● Problem requirements
Tally the lines below that contain the word "factor". Only the total should be given.

● Data extract
Transcription factor: ZNF705G (zinc finger protein 705G)
Species: Homo sapiens
Database: ChEA3 tissue library, hematopoietic
Content: genes co-expressed with the factor in samples of this tissue

Co-expressed genes (300):
AF213884.1, ZNF705B, RP11-468N14.12, OR52E3P, IGHVIII-5-2, RP11-359P14.3, KRTAP10-5, SOD2P1, RP11-882I15.1, SNRPGP6, SNRPCP1, RP11-140C18.2, H2AC3P, NUP210P1, VN1R9P, OR6C74, AC018634.9, RP11-296I10.5, PGR, H2AB2, MTCO1P21, RP11-175M2.1, MTCO1P45, NOS2P1, CDY22P,
AADAC, CBY2, RP4-799G3.2, BTG3P1, RP11-56P9.6, CYP8B1, JCHAINP1, CYCSP4, IFNA1, KRT223P, RP11-366M4.8, RP11-1252D15.1, PSMA2P1, RP11-56P9.5, ME2P1, RP11-31K23.1, USH1G, ECM1P1, DDX43P2, NUTF2P2, RP11-754I20.3, GXYLT1P4, NTAN1P3, RIT2, CH17-248H7.2,
RP5-1121H13.1, RP11-453N3.1, RP11-679I18.4, CCER1, SLC2A2, KRT18P18, OR4A2P, RPL7P45, RP11-153M7.3, MTCO2P7, NCMAP, AC104057.1, KB-1247B1.1, CARD14, SGO1P1, XXBAC-BPG34I8.3, PNLIPRP2, COX6CP15, C10orf53, RP11-113K21.1, PROS2P, RP11-129H15.1, RP3-454G6.2, CST9L, RAD51AP2,
RP11-613E4.5, HCG22, KRT18P51, SVEP1, RBM22P12, OR11I1P, RP11-288G3.4, C8A, TEX26, ATP1B1P1, AC007618.3, RP11-730A19.7, SHROOM2, TCP1P1, RYKP1, TTC39A, AKAIN1, QNG1, DRD1, ZNF705EP, KRTAP5-8, ARPC3P2, LIMD1, RP11-436M15.1, THOC1,
ANAPC5, RP11-24C14.1, RP11-262H14.5, TRIM51JP, TTC36, NF1P1, AC006335.11, RP11-529A4.4, ATP6V1B1, RP11-114N19.5, PHB1P13, LYARP1, OR8U3, RP11-744H18.1, BEST3, VDAC3P1, RGS7BP, CKM, LPAL2, TUBBP9, TECRL, RP11-109L13.1, TMEM128, HSPD1P18, RASSF7,
TMEM260, SLFN12, GPR33, ANKRD36C, RP11-56P9.10, ELOBP2, SPACA9, ACAD11, SOX5, SLC25A3P2, RPS6P2, SF3A3P1, SLC25A5P2, SPACA6, TMEM145, HIF3A, ZNHIT3, SDR42E1, IFNA13, TMEM169, AC007279.2, FGB, ZP3, GK5, SPX,
PLCZ1, ABCC12, LHX9, MLANA, RP11-1396O13.13, STARD10, RP3-422G23.4, CGNL1, RP11-342F17.1, HLA-L, ANO2, GALNTL5, NECTIN4-AS1, RBFOX1, CNTN6, CDC50CP, IFT38, CDH17, GRB14, SCMH1, NF2, PCDH19, PRR13P7, ABCA4, RNASE13,
DHX32, CDC27P3, AC004980.7, AC104131.1, RP11-206F17.2, PHF21A, BCL7C, BMS1P21, RP11-305O4.2, TTC34, INTS7, CENPV, TMEM213, ZDHHC5, WDPCP, RP5-994D16.11, GOSR1, ASCC1, SLC35F4, TFAP2E, NXPE1, AP1M2, RP11-272G22.2, DSPP, AC066692.3,
PGPEP1L, RP11-359P18.8, IL9RP4, RP11-500M10.1, ZNF394, AC005682.6, PIK3R4, RP11-680H20.1, MT1HL1, AUNIP, PHB1P9, HMGB3P17, NOC2L, MTCO1P8, MARCHF9, INSYN2A, RP11-495P10.9, RP11-90D4.4, SNAPC5, HSPA8P16, FAHD2CP, CH507-152C13.4, PRSS29P, GLCE, ZNF669,
DHRS7C, SALL4P7, CRIPTOP1, ELMO1, AC092718.1, RP11-448N3.1, UGT1A2P, SRIP1, ZNF267, RP11-432M8.13, PGBD4P5, IFNNP, RP11-693I21.1, ZSCAN29, DEFB118, RP11-15H7.2, KRTAP10-8, PPP1R2P1, PRSS56, AC005077.14, CACNG1, RP11-273P3.1, RP11-168P6.2, PGM5P2, CALB1,
OR4N4, OLIG2, SPATA25, HMGB3P3, TFPI, ALG1L14P, DDX53, PTPRJ, SMAD7, FBXO33, HNRNPRP1, TSPAN12, TTC39DP, AC171558.1, MIGA1, AC006042.8, SMAP2, TOX3, GMCL1P2, RP11-256G5.1, TAF12, RP11-777B9.4, TAS2R40, GADL1, TTC1,
TEX13C, SPDYE11, RPH3A, PHB1P19, DYNC2LI1, MTND4P33, ELL2P2, SPDYE8, MMD2, Z98941.1, RP11-294O2.1, SPDYE9, SIGLEC20P, ARL6IP1P1, SOD1P1, PFN1P12, ZC3H7B, RP11-505K9.3, MAN1A2P1, C4orf51, PPP1R2P2, RHEX, SIM2, RP11-463M14.1, COL25A1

● Output of the task
2